Elections used to offer something of a remedy for plutocracy and oligarchy -- but not any more. Elections in this country were turned into Silent Auctions when the U.S. supreme court declared that corporations are people, and are entitled to the same free-speech protections as human beings -- a completely absurd perversion of "human rights."
I'm mystified that anyone could be as obtuse as the people in the so-called "tea party." They actually believe the 1% are looking out for ordinary peoples' interests. What a joke.
The 1% want the rest of us to die from lack of food, clothing, housing, health care and adequate living conditions. Unfortunately for that 1%, when we are gone, they will have nobody to do their work, lick their boots or pay their taxes for them. They're amoebic parasites that kill their hosts.
10
And, since I haven't been excommunicated from the Church of Stranger yet, allow me to cordially invite all right-wingers in the peanut gallery to please take a careful look at my profile photo and get seething mad as a result of their insatiable curiosity. I love tweaking the short hairs on right-wingers' assholes -- by remote control, of course.
11
The thing that people don't often say about the Service Sector model, or the "Information worker" one, whatever you want to call it, is that it only works in a situation where the country in question directs production in other countries, which aren't able to challenge it. The general hollowing out would possibly be offset by high tech jobs created to manage offshore economies. But, besides not being a good idea in general, when the home country experiences problems, it no longer has any of that industry to support itself.

Bigger problems happen when the countries in the third world start to challenge the coordinating country.

The service sector model is one where the U.S. becomes the administrator of a colonial corporate empire.

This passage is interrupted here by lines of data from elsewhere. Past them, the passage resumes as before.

Organism: Homo sapiens
Source: Probes & Drugs

Targets (8):
- ALDH1A1 (aldehyde dehydrogenase 1 family member A1): biochemical pActivity 5.65
- TSHR (thyroid stimulating hormone receptor): biochemical pActivity 4.4
- HPGD (15-hydroxyprostaglandin dehydrogenase): biochemical pActivity 5.8
- CASP1 (caspase 1): biochemical pActivity 6.1
- KDM4E (lysine demethylase 4E): biochemical pActivity 4.95
- MAPT (microtubule associated protein tau): biochemical pActivity 5.15
- HSD17B10 (hydroxysteroid 17-beta dehydrogenase 10): biochemical pActivity 4.6
- CASP7 (caspase 7): biochemical pActivity 6.0

Compound: PD227904
# VID24

Organism: Saccharomyces cerevisiae
Source: YeastEnrichr library PPI Hubs BioGRID 2018
Set type: interaction partners of the named gene

Genes (169):
ACT1, ADH1, ALD6, ASC1, ATP1, ATP2, CCR4, CCT4, CCT8, CDC19, CDC48, CEP76, CPR1, CRM1, CYS4, DHH1, EAF1, EFT2, ENO2, EXG2, FAS1, FBA1, FBP1, FCY2, FYV10,
GFA1, GID12, GID7, GID8, GOLGA2, GPM1, HEK2, HOM6, HSC82, HSP42, HSP60, HTA1, ICL1, IDH2, IKZF3, ISW1, ITR2, LDLRAP1, LSM12, MCM7, MKT1, MPT5, PAB1, PBP1, PDB1,
PDC1, PDC5, PDI1, PFK1, PFK2, PGI1, PGK1, PMA1, POR1, PSA1, RMD5, RNA14, RNQ1, RPA135, RPB2, RPL10, RPL11A, RPL12A, RPL12B, RPL13A, RPL14A, RPL15A, RPL16A, RPL16B, RPL17A,
RPL17B, RPL18A, RPL19A, RPL1B, RPL20A, RPL21A, RPL22A, RPL23A, RPL24A, RPL24B, RPL25, RPL27B, RPL28, RPL3, RPL30, RPL31B, RPL32, RPL33A, RPL35B, RPL36A, RPL4B, RPL5, RPL6A, RPL7B, RPL8A,
RPL8B, RPL9A, RPP0, RPP1B, RPP2A, RPS0B, RPS11B, RPS12, RPS13, RPS14B, RPS15, RPS16A, RPS17A, RPS18B, RPS19A, RPS1A, RPS1B, RPS2, RPS20, RPS21B, RPS22B, RPS24B, RPS26B, RPS27B, RPS3,
RPS31, RPS4A, RPS5, RPS6B, RPS7A, RPS7B, RPS8B, RPS9B, SAM1, SBP1, SEC27, SEC28, SIS1, SMC2, SSA1, SSA2, SSA4, SSB1, SSB2, SSC1, SSE1, SSZ1, STI1, STM1, TDH2,
TDH3, TEF1, TIF1, TPI1, TRIM27, TRIP6, TSA1, TUB2, URA2, VID27, VID28, VID30, VMA1, VMA2, WHI3, YDJ1, YDR365W-A, YEF3, YGR054W
# hereditary spastic paraplegia 57

Organism: Homo sapiens
Source: Alliance of Genome Resources disease annotations
Evidence codes: IAGP association of genotype and phenotype

A hereditary spastic paraplegia that has material basis in mutation in the TFG gene on chromosome 3q12.

Associated genes (1):
- TFG (trafficking from ER to golgi regulator): implicated, IAGP

Identifier: DOID:0110809
Synonyms: autosomal recessive spastic paraplegia 57; autosomal recessive spastic paraplegia type 57; SPG57
Parent terms: is a autosomal recessive disease; is a hereditary spastic paraplegia
Organism: Drosophila melanogaster
Source: Gene Ontology annotations
Aspect: biological process
Evidence codes: IMP mutant phenotype

Genes annotated directly (6):
- Cam (Calmodulin): involved in, IMP PMID:9159171
- Rh7 (Rhodopsin 7): involved in, IMP PMID:28489826
- rdgB (retinal degeneration B): involved in, IMP PMID:9334340
- rdgA (retinal degeneration A): involved in, IMP PMID:10798401
- Cds (CDP-diacylglycerol synthase): involved in, IMP PMID:8570597
- Gycalpha99B (Guanylyl cyclase alpha-subunit at 99B): involved in, IMP PMID:11567060

Further genes annotated to more specific terms (6):
Gbeta76C trp Galphaq norpA stops ninaE

GO term: G protein-coupled opsin signaling pathway
A G protein-coupled receptor signaling pathway that starts with an opsin being activated by a photon, and ending with the light signal being trasmitted through the synapses. The signal can be transmitted via different Galpha subunits types: Go, Gs, Gq, and Gt.
Identifier: GO:0016056
Synonyms: G protein-mediated opsin signaling pathway; rhodopsin mediated phototransduction; rhodopsin mediated signalling pathway; rhodopsin signaling
Parent terms: is a G protein-coupled receptor signaling pathway; is a phototransduction; is a cellular response to light stimulus; part of phototransduction, visible light
Child terms with annotated genes: phospholipase C-activating opsin-mediated signaling pathway (6)
# abnormal extraembryonic coelom morphology

Organism: Mus musculus
Source: Mouse Genome Informatics, Mammalian Phenotype annotations of single-gene genotypes

any structural anomaly of the fluid-filled spaces formed within the mass of extraembryonic mesoderm that later fuse to become a large extraembryonic cavity

Genes whose perturbation gives this phenotype (12):
- Afdn (afadin, adherens junction formation factor): Afdn<tm1Ytk>/Afdn<tm1Ytk> PMID:10477764
- Ctdnep1 (CTD nuclear envelope phosphatase 1): Ctdnep1<tm1Ryn>/Ctdnep1<tm1Ryn> PMID:23469192; Ctdnep1<tm2Ryn>/Ctdnep1<tm2Ryn> PMID:23469192
- Dad1 (defender against cell death 1): Dad1<tm1Wnt>/Dad1<tm1Wnt> PMID:10720432
- Gata4 (GATA binding protein 4): Gata4<tm1Eno>/Gata4<tm1Eno> PMID:9136933
- Kat2a (K(lysine) acetyltransferase 2A): Kat2a<tm1Roth>/Kat2a<tm1Roth> PMID:11017084
- Pagr1a (PAXIP1 associated glutamate rich protein 1A): Pagr1a<tm1Kaig>/Pagr1a<tm1Kaig> PMID:24633704
- Rangap1 (RAN GTPase activating protein 1): Rangap1<Gt(U3neo)1B6Rul>/Rangap1<Gt(U3neo)1B6Rul> PMID:8314081
- Suz12 (SUZ12 polycomb repressive complex 2 subunit): Suz12<Gt(Betageo)1Khe>/Suz12<Gt(Betageo)1Khe> PMID:15385962
- Tfap2c (transcription factor AP-2, gamma): Tfap2c<tm1Will>/Tfap2c<tm1Will> PMID:12015300
- Trim28 (tripartite motif-containing 28): Trim28<chatwo>/Trim28<chatwo> PMID:22110054
- Tsix (X (inactive)-specific transcript, opposite strand): Tsix<tm1Enl>/? PMID:11262229
- Washc1 (WASH complex subunit 1): Washc1<tm1.1Xya>/Washc1<tm1.1Xya> PMID:23974797

Further genes annotated to more specific terms (6):
Arfrp1 Exosc1 Pelo Rab10 Tln1 Trim59

Identifier: MP:0011200
Synonyms: abnormal chorion cavity morphology; abnormal chorionic cavity morphology; abnormal exocoelom morphology; abnormal exocoelomic cavity morphology; abnormal extraembryonic celom morphology
Parent terms: is a abnormal extraembryonic tissue morphology
Child terms with annotated genes: absent extraembryonic coelom (6)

...oh, and commentor: Multitude sucks. Negri sold out a long, long time ago, and most of the Autonomist 'intellectuals' are frauds. Badiou would have absolutely no credibility as a leftist if Verso stopped pushing him to American audiences.
12
Someone should start referring to these folks as the "Spawn of Althusser".....with the old French Commie being looked at as a bearer of a zombie like illness, even though his original writings and those of a few close associates aren't too bad when taken individually.
13
It also bears mentioning that the heavily-unionized, decent-wages-and-benefits manufacturing sector wasn't always like that. Back before the big unionization drives of the 1930s salaries were low, unions were weak, and workers were expendable.

If all sectors of the American economy were composed of tiny firms that competed freely with each other and did not cartelize in any way, unions would be unnecessary and supply and demand would ensure that each worker got what he was worth. But that's not how the real world works; we have big businesses and associations that form de facto cartels. Unions are the only way that workers can extract anything close to their true value from their employers in this situation. Letting card check die was one of the Obama administration's worst long-term strategic blunders, since strong unions are so key to forging an egalitarian society and strengthening the Democratic party.